Waiting with Alexandria for Her Mom

Frank Matagrano

I didn’t take the bus to Blooming Glen, Pennsylvania and sit
with Alexandria in a booth at Ruby Red’s for nothing.
She had no idea how much I adored the ride –- I carried
two books with me, one of them a dictionary, I didn’t check
a word in it. I recited Lincoln. Of everyone that passed,
the kid in a mini-van made a point; with a finger he told me

to fuck myself. I think the white collar and the blue
tie pissed him off. I was trying to give one life a rest
and resume the other one, my top button was undone,
there’s a start. I didn’t understand how to open the window
in case of an emergency.

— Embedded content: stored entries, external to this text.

Rbm22, Hexim1, Wdr46, Cx3cl1, Nom1, Zfp712, Ascc1, 1110004F10Rik, Pfn1, Fbxo27, Srek1ip1, Fnbp4, Nadk2, Arpc1a, Npdc1, Myh7b, Srf, Igsf9, Sftpc, Baiap2l1, Depdc7, Mdh2, Lingo4, Anxa5, Palm,
Gm10300, Vps37c, Pex14, Acvrl1, Yap1, Slc35f2, Pxdn, Nphp1, Timm22, Rab15, Flnb, Il11ra1, Pomgnt2, Pnpla6, Gm11032, Gnl1, Pced1b, Gab1, Kif14, Man1a, Tubb6, Rab11fip2, Fbxo9, Minpp1, Stom,
Dexi, Ncoa2, Gins3, Gdf9, Chpt1, Grhl1, E2f3, Gm42878, Osbpl10, Slc5a4b, Cntn2, Cacul1, Zmym4, Ncoa4, Lck, Zfp382, Atp9a, Mrps9, Fbxw11, Trmt1, Rabep2, Kbtbd6, Inpp5b, Naa50, Ccdc93,
Phf21b, Zfp790, Cwc22, Tmem89, Afmid, Plcb3, Gmfb, Lrrc14, Erich6, Acacb, Tmem120b, Wapl, Rbfox3, Cdnf, Chd2, Cfap184, P4ha3, Loxl3, Ilf2, Ntan1, Clec2h, Bbs4, Mpzl1, Mgarp, Ppp1r14b,
Celf1, Mbd2, Zfp207, Homez, Usp54, Cplane1, Sult5a1, Mzt2, Prickle4, Ranbp3, Cirsr, Lgmn, Rps6ka5, Mcts1, Litafd, Kdm3a, Rhbdd1, Ap1m2, Add3, Glt8d1, Trim41, Myl10, Pdgfd, Mmp19, Gmppa,
F10, Sack1g, Epc1, Lman2, Ptpn3, Gm826, Gm38119, Zfp9, Nasp, Tmem97, Dstn, Ccng2, Fech, Zzz3, Egr3, Acad10, Rabl6, Fam219a, Mettl3, Ufsp2, Cul9, Efr3a, Hspa4, Mat1a, Dlst,
Mtdh, 6820408C15Rik, B4galt6, Macroh2a1, Crybg1, Fryl, Slc25a10, Gpc2, Kansl3, Peg3, Lrrc3c, Cdh6, Rubcn, E2f5, Kpna6, Mettl24, Gng5, Gale, Msh4, Jak1, Trim17, Ddx17, Zfp609, Fam13c, Smr3a,
Rraga, Gm10718, Eomes, Scn8a, Sspn, Selenon, Rbms1, Sp3, Tspan5, Zbtb39, Inpp5k, Ppp3cc, Slc61a1, Cbln2, Mmp1a, Ubn2, Scamp3, Xirp1, Zfp953, Tbl2, Gatad1, Pyroxd1, Nfxl1, Phka1, Dyrk3,
Zfp94, Zfat, Pou2f1, Atr, Uggt1, Psmb4, Rfesd, Dip2b, Cys1, Erlec1, Ncdn, Tomm5, Gsdmd, Ncbp2as2, Zdhhc17, Usp48, Ppp1r8, Cldn5, 5730596B20Rik, Hsd17b4, Mapkapk3, Haus2, Rnf213, Copb1, Sars1,
Txnl1, Tpm3, Frmd5, Enox2, Cd300c, Pfn4, Zfp970, Csrnp1, Pcyt1a, Nrip1, Aen, Itgad, Pkig, Pigp, Eif5a2, Hp1bp3, Bmpr1b, Aspm, Kif11, Gm10306, Map1lc3a, Rhof, Maml1, Mavs, Srgap1,
Alcam, Fancd2, Slc38a8, Plk4, Pde4a, Lzts3, Rps2, Pygb, Sap30l, Taf12, Ints12, Sspo, Ociad1, Lman1, Slc38a2, Tchp, Ergic3, Nmt2, Lzic, Rbm20, Rarres2, Rab32, Haus4, Nop58, Cltb,
Ago4, Polk, Specc1, Vwa3b, Pdia4, Lnpep, Ap1m1, Trappc10, Inpp4a, Ubc, Dennd2b, Nptxr, Smap1, Wtap, Ticam1, Mtmr9, Etf1, Wipf1, Gjb3, Btbd19, Smpd3, Zfp523, Ccna1, Cdc14a, Wee1,
Ckap2l, Adgrf1, Gm3336, Tcf24, Traip, Abtb3, Tmem9b, Gm10382, Spaar, Aunip, Virma, Tanc1, Ppard, Hdhd3, Slco1a5, Akr1b1, Cpsf6, Ucp2, Art3, Rcan1, Pax5, Zfp954, Arfrp1, Eif5b, Trps1,
Tut1, Dnah6, Pon3, Cd99l2, Pold3, Ciao1, Krtap10-29, Smox, Hspg2, Cuta, Cers2, Itpr3, Tfip11, Ppox, Pdap1, Plekha5, Rgl3, Ccdc13, Ciapin1, Sec14l5, Ocel1, Gpat4, Slc34a1, Zdhhc9, Phykpl,
Gsn, Cyp39a1, Garnl3, Slc6a6, Gng12, Ahcyl1, Supt20, Srebf2, Ecrg4, Kdm5d, Rab37, Cdk12, Tor3a, Sptlc1, LTO1, Eya3, Ssu72, Celf6, Zfp267, Brms1l, Whamm, Epg5, Man1c1, Birc6, M6pr,
Trappc3, Sirt7, Usp12, Prickle3, Hrh1, Smpdl3b, Rccd1, Atg3, Fam219b, Chmp6, Tbc1d15, Bivm, Abcc5, Fbxo5, Hpd, Dpysl4, Mcat, Gm10974, Tex30, Chsy3, Tmem184c, Heca, Gipc2, Dusp9, Apex1,
Asb4, Hspb3, Ndufa5, Kcnd3, 1810049J17Rik, Elf3, Dffa, 4930550C14Rik, Cox11, Spaca1, Epha2, Itch, Atp6ap2, Cenps, Selenoo, Robo3, Gm5113, Zbtb9, S100pbp, Tmem42, Dnali1, Cd63, Itga6, Git1, Rab3gap1,
Med6, 1700064H15Rik, Copg1, Yae1d1, Ccne1, Nudt14, Jund, Arid4a, Parpbp, Pde8b, Ybx2, Tmem69, Pank2, Krtap1-5, Tsen15, Sycp2l, Map9, Npepps, Ctu2, Llgl1, Tmc8, Or2y1, Rnf34, Mapk1ip1l, Tmem223,
Klf3, Lyplal1, Zfp946, Cert1, Trip12, Dusp13, Ehbp1l1, Itpripl1, Ascl4, Tmem123, Cchcr1, Spaca9, Cfap410, Cxxc5, Cyp2c39, Cops4, Tmem125, Wfs1, Romo1, Igf1, Slfnl1, Scamp5, St7, Samd8, Susd1,
Gorasp1, Zfp770, Lrrc32, Pag1, Dpy19l4, Trp53, Slc35d2, Cpt2, Cks1b, Stab1, Fabp5, Cd36, Rap1gap, Sart3, Susd4, Prr3, Rrbp1, Pltp, Zbtb22, Pde5a, Tmem156, Rnps1, Dnajc24, Ccs, Nme1,
Utp6, Sipa1l2, Ift20, Diaph3, Cdca3, 1810010H24Rik, Parp16, Zfp180, Samd12, Trappc12, Ctnnbl1, Mprip, Omd, Gmps, Ckap2, Ddias, Disp2, Nat14, Gse1, Rb1cc1, Aifm1, Lpl, Anks6, Trav12-2, Magi1,
Zfp455, Rab36, Rnf39, Ifi30, Gm43738, Nsd3, Cdk2, Vgll4, Lgals8, Kat6a, Inhca, Slc39a7, Znhit3, Spag1, Rbfa, Tuba1b, Avil, Flywch1, Kcnk13, Mfsd2a, Ddx10, Ccdc159, Ogfr, Herpud1, Prdm2,
Aktip, Arhgap22, Vapb, Snrpc, Psmb9, Ccdc50, Pbld1, Gdi1, Tmem179b, Pdha1, Dnph1, Exog, Kif2c, Ccdc191, Jph2, Socs7, Timd2, Ttc4, Cidec, Igf2r, Prkab2, Lpcat3, Tm7sf3, Pcgf1, Anp32a,
Med7, Tdrd5, Zranb2, Cds1, Sdcbp, Cops5, Stt3b, Foxp4, Ddx23, Mettl6, Fam98c, Alg6, Etv6, Hspb7, Plscr1, Fpgt, Smurf2, Gabarapl2, Man2b2, Ric8a, Dctn6, Kdm5b, Atad1, Chd6, Micu2,
Srsf2, Hes1, Snrpd2, Usp45, Trim23, Eif3l, Ppp4r1, Lipt2, Fastkd1, Il17rc, Cdc14b, Golph3l, Stat6, Mrpl28, Rnf123, Parva, Zfp874a, Vash1, Adgra1, Ttc39d, Cyb561d2, Zfp830, Herpud2, Rps28, Mlxipl,
Brsk1, Nbl1, Zfp938, Asf1b, Tfg, Zfp935, Rab23, Ap5b1, Zrsr2, Map3k12, Plekha4, Atp5pd, Micos13, Skic2, Coa7, C9, Ddit4, Mrgprf, Amn1, Coasy, Sgca, Foxj1, Trmt6, Polr2h, Srsf6,
Baiap2, Lrif1, Rcor3, Retreg2, Zfp949, Tsr1, Barhl1, Gm27021, Ifnar2, Cdk5, Ppdpf, Rtl8c, Krt7, Cbx6, Pik3c2g, Macir, Cdhr18, Cenpc1, L2hgdh, Arhgap33, Wdr93, Kiaa1522, Wdr76, Grpel1, Pin1,
Heatr1, Gm5089, Cyp2e1, Zfp655, Gpr137b, Ap5z1, Nek4, Cbx2, Olfml2b, Grsf1, Ubxn2a, Adprhl1, Maf1, St7l, Col9a2, Gm5468, Trmt112, Cyrib, Tada2b, Eif6, Chdh, Clu, Chmp4c, Ldaf1, Pdcd4,
Fam98b, Map3k10, Akap1, Emc10, Sap30bp, Gm3739, Med15, Mterf2, Slc2a9, Cop1, Or4s2b, Tmc6, Ltv1, Unc119, Sufu, Erh, Copa, Trim35, Nr3c2, Cldn14, Lhx2, Ypel3, Ogg1, Crybg2, Gpatch11,
Gspt1, Tmem176b, Cbarp, Foxp2, Senp8, Trappc13, Tmie, Sppl2a, Crkl, Tasor, Lgr4, Ap1s3, Gpbp1, Tusc3, Trnau1ap, Gimap5, Rpl36, Tspyl2, Six2, Faf1, Rangap1, Prkar1b, Gstk1, Nuak2, Mgat5b,
Cts7, Txndc9, Wars1, 5730522E02Rik, Smarcc2, Psmc3, Cfap69, Ttc1, Dtna, Arg2, Cox19, Nes, Mars1, Carmil3, Gm28051, Golga4, Invs, Eef1akmt3, Ago3, Grep1, Slx4ip, Sidt2, Dmd, Rhou, Get4,
Copz1, Cars1, Cwf19l1, Calm1, Zfp422, Ces1d, Acot13, Sec62, Tssk6, Ist1, Klhdc8b, Strn3, Opa3, Usp35, Rgs17, Ggn, Fam13a, Rab3il1, Edc3, Rasa2, Sec61a2, Clip2, Meis3, Armc7, Flnc,
Brcc3, Phb1, Dysf, Ankrd34b, Asap3, Phkg1, Ca14, Brme1, Prickle2, Dcp1b, Rnf224, Cep250, Rsad1, Fgd1, Tmbim6, Zfp507, Chrm5, Brsk2, Fate1, Yipf2, Emp1, Rgmb, Lnx2, Brd9, Lsm4,
Gmppb, Fga, Bri3, Tmem39b, Rps20, Dera, Chst12, Clpsl2, Idnk, Clspn, Ky, Pls1, Gnb1, Kdm1a, Tmem175, Ahcy, Coq9, Fndc3b, Cpsf2, Sod2, Psmg3, Ado, Ajuba, Nr2f2, Ankrd40,
Zic1, Wdr81, Cd164l2, Slc14a2, Prrx1, 6430550D23Rik, Rnf19b, Ythdf1, Tm9sf3, Hivep2, Gm5475, Rpl38, Fosl1, Tti1, Dip2a, Mc5r, Tef, Pcnt, Baz1b, Stim2, Csn1s2a, Zbtb34, Cyb5b, Ccng1, Ubqln1,
Vmn1r4, Srsf5, Dmpk, Traj27, Etnk2, Rpl8, Exosc5, Mindy1, Ate1, Lin9, Ndufa11, Rigi, Pctp, Marcks, Pkp3, Prag1, Gm9949, Sdhb, Zfp956, Ift52, Gm11168, F8a, Senp3, Gtf2e1, Smyd4,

I followed the lines along my palm,
one went back to New York, God knows where

the rest went. The other book had everything I needed
to know about protest –- one man stitched his lips shut,
another tried to drive a nail through his own palm;
they were heading to ministry; no one there could be reached
for comment. I want to describe the mouth as “tender,”
I mean well, there aren’t too many other ways

to explain the white sores along the gum that come
with a denture, my Four score and seven years slurred,
the tongue caught in a small nitch between the plate
and the roof whenever it shifted to roll an “r.” I loved
one phrase in particular, I was attached.